The authors set out to determine the heterogeneity of the SARS-CoV-2 spike protein specific plasma cells in the bone marrow of human donors. They applied their previously described flow cytometry protocol for identification of immature and mature plasma cells based on CD19 expression (PMID 26187412). Using this system for defining plasma cell subsets, the authors sorted out plasma cells from human bone marrow aspirates. They focused on 3 populations that consist of 2 CD19+ subsets that are considered short-lived and 1 CD19- subset that they define as LLPC. Spike-specific plasma cells were compared to influenza-HA- and Tetanus toxoid-specific plasma cells. Their main conclusion is that IgG-secreting plasma cells specific to spike protein are largely absent from the putative LLPC population, which contrasts with both HA and tetanus toxoid. Notably, they observe a robust population of CD19+plasma cells specific to spike. The authors conclude that SARS-CoV-2 fails to induce LLPC by either infection or vaccination with mRNA vaccines.

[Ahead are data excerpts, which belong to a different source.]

13088. MAR08258
   core 6 + UDP-galactose -> F1alpha + H+ + UDP  (Golgi apparatus)

13089. MAR08260
   Tn-antigen + UDP-N-acetyl-D-galactosamine -> core 7 + H+ + UDP  (Golgi apparatus)

13090. MAR08261
   Tn-antigen + UDP-galactose -> core 8 + H+ + UDP  (Golgi apparatus)

13091. Galnac Transferase, Golgi Apparatus, EC 2.4.1.41
   UDP-N-acetyl-D-galactosamine + Protein-Linked Serine Or Threonine Residue (O-Glycosylation Site) -> H+ + Tn-antigen + UDP  (Golgi apparatus)
   Genes: GALNT13

13092. Galnac Transferase, Golgi Apparatus, EC 2.4.1.41
   UDP-N-acetyl-D-galactosamine + Protein-Linked Serine Or Threonine Residue (O-Glycosylation Site) -> H+ + Tn-antigen + UDP  (Golgi apparatus)
   Genes: GALNT14

13093. Galnac Transferase, Golgi Apparatus, EC 2.4.1.41
   UDP-N-acetyl-D-galactosamine + Protein-Linked Serine Or Threonine Residue (O-Glycosylation Site) -> H+ + Tn-antigen + UDP  (Golgi apparatus)
   Genes: GALNT10

13094. Galnac Transferase, Golgi Apparatus, EC 2.4.1.41
   UDP-N-acetyl-D-galactosamine + Protein-Linked Serine Or Threonine Residue (O-Glycosylation Site) -> H+ + Tn-antigen + UDP  (Golgi apparatus)
   Genes: GALNT11

13095. Galnac Transferase, Golgi Apparatus, EC 2.4.1.41
   UDP-N-acetyl-D-galactosamine + Protein-Linked Serine Or Threonine Residue (O-Glycosylation Site) -> H+ + Tn-antigen + UDP  (Golgi apparatus)
   Genes: GALNT9

13096. Galnac Transferase, Golgi Apparatus, EC 2.4.1.41
   UDP-N-acetyl-D-galactosamine + Protein-Linked Serine Or Threonine Residue (O-Glycosylation Site) -> H+ + Tn-antigen + UDP  (Golgi apparatus)
   Genes: GALNT4

13097. Galnac Transferase, Golgi Apparatus, EC 2.4.1.41
   UDP-N-acetyl-D-galactosamine + Protein-Linked Serine Or Threonine Residue (O-Glycosylation Site) -> H+ + Tn-antigen + UDP  (Golgi apparatus)
   Genes: GALNT3

13098. Galnac Transferase, Golgi Apparatus, EC 2.4.1.41
   UDP-N-acetyl-D-galactosamine + Protein-Linked Serine Or Threonine Residue (O-Glycosylation Site) -> H+ + Tn-antigen + UDP  (Golgi apparatus)
   Genes: GALNT12

13099. Galnac Transferase, Golgi Apparatus, EC 2.4.1.41
   UDP-N-acetyl-D-galactosamine + Protein-Linked Serine Or Threonine Residue (O-Glycosylation Site) -> H+ + Tn-antigen + UDP  (Golgi apparatus)
   Genes: GALNT8

13100. Galnac Transferase, Golgi Apparatus, EC 2.4.1.41
   UDP-N-acetyl-D-galactosamine + Protein-Linked Serine Or Threonine Residue (O-Glycosylation Site) -> H+ + Tn-antigen + UDP  (Golgi apparatus)
   Genes: GALNT15

13101. Galnac Transferase, Golgi Apparatus, EC 2.4.1.41
   UDP-N-acetyl-D-galactosamine + Protein-Linked Serine Or Threonine Residue (O-Glycosylation Site) -> H+ + Tn-antigen + UDP  (Golgi apparatus)
   Genes: GALNT5

13102. Galnac Transferase, Golgi Apparatus, EC 2.4.1.41
   UDP-N-acetyl-D-galactosamine + Protein-Linked Serine Or Threonine Residue (O-Glycosylation Site) -> H+ + Tn-antigen + UDP  (Golgi apparatus)
   Genes: GALNT6

13103. Galnac Transferase, Golgi Apparatus, EC 2.4.1.41
   UDP-N-acetyl-D-galactosamine + Protein-Linked Serine Or Threonine Residue (O-Glycosylation Site) -> H+ + Tn-antigen + UDP  (Golgi apparatus)
   Genes: GALNT1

This study presents interesting findings that have implications for our understanding of how LLPCs are defined and how they are generated. However, the authors conclusions are entirely supported by their data. The authors themselves acknowledge some of the caveats in their discussion. For example, they note that they observe heterogeneity in the CD19+ bone marrow plasma cell population that could include LLPCs. Another issue is the small sample size and variability of timing throughout the study. It is difficult to design an ideal human study with a large sample size of volunteers willing to provide a bone marrow aspirate, but the low number of study participants makes some of the concluding statements too strong. The choice of influenza and tetanus toxoid as controls for LLPC is interesting considering that both are known to be relatively short-lived responses compared to other common vaccines. Additionally, these control antigens have to potential for repeated exposure throughout life, with Tetanus vaccination recommended every 10 years throughout adulthood and influenza vaccination recommended yearly with potential environmental exposure as well. A perhaps more compelling control would be vaccination against Yellow Fever due to the fact that it is not commonly provided in the United States, and it offers robust life-long immunity. This would provide a true primary immune response to compare to the novel coronavirus.
Overall, the data are very interesting and provide a valuable view into the phenotype of bone marrow plasma cells in response to SARS-CoV-2 immunization and infection. However, the variability of the sample collection and immunization/infection history make the sample size too small to support the strong conclusion that mRNA vaccines fail to generate LLPC.